Count the lines in the entries that contain "pantothenate". Say the number and nothing more.

── Data provided

Pathway: (R)-pantothenate biosynthesis
Organism: Arabidopsis thaliana (Mouse-ear cress)

Class: Cofactor biosynthesis

Sub-pathway: (R)-pantoate from 3-methyl-2-oxobutanoate
Step 1 of 2: 3-methyl-2-oxobutanoate hydroxymethyltransferase 1, mitochondrial, gene KPHMT1 (At2g46110), UniProt O82357, EC 2.1.2.11
  (6R)-5,10-methylene-5,6,7,8-tetrahydrofolate + 3-methyl-2-oxobutanoate + H2O = 2-dehydropantoate + (6S)-5,6,7,8-tetrahydrofolate [RHEA:11824] PMID:14675432
  Cofactors: Mg(2+)
  Location: Mitochondrion
Step 1 of 2: 3-methyl-2-oxobutanoate hydroxymethyltransferase 2, mitochondrial, gene KPHMT2 (At3g61530), UniProt Q9M315, EC 2.1.2.11
  (6R)-5,10-methylene-5,6,7,8-tetrahydrofolate + 3-methyl-2-oxobutanoate + H2O = 2-dehydropantoate + (6S)-5,6,7,8-tetrahydrofolate [RHEA:11824] PMID:14675432
  Cofactors: Mg(2+)
  Location: Mitochondrion
Step 2 of 2: Putative 2-dehydropantoate 2-reductase, gene KPR (At5g34780), UniProt F4KIN4, EC 1.1.1.169
  (R)-pantoate + NADP(+) = 2-dehydropantoate + NADPH + H(+) [RHEA:16233]
  Function: Catalyzes the NADPH-dependent reduction of ketopantoate into pantoic acid.

Sub-pathway: (R)-pantothenate from (R)-pantoate and beta-alanine
Step 1 of 1: Pantoate--beta-alanine ligase, gene At5g48840, UniProt Q9FKB3, EC 6.3.2.1
  (R)-pantoate + beta-alanine + ATP = (R)-pantothenate + AMP + diphosphate + H(+) [RHEA:10912] PMID:17040917
  Regulation: Enzyme kinetics do not match Michaelis-Menten kinetics, suggesting allosteric behavior. Inhibited by high pantoate levels.
  Location: Cytoplasm, cytosol
  Function: Catalyzes the condensation of pantoate with beta-alanine to form pantothenate. Essential for panthotenate biosynthesis.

────

Result
4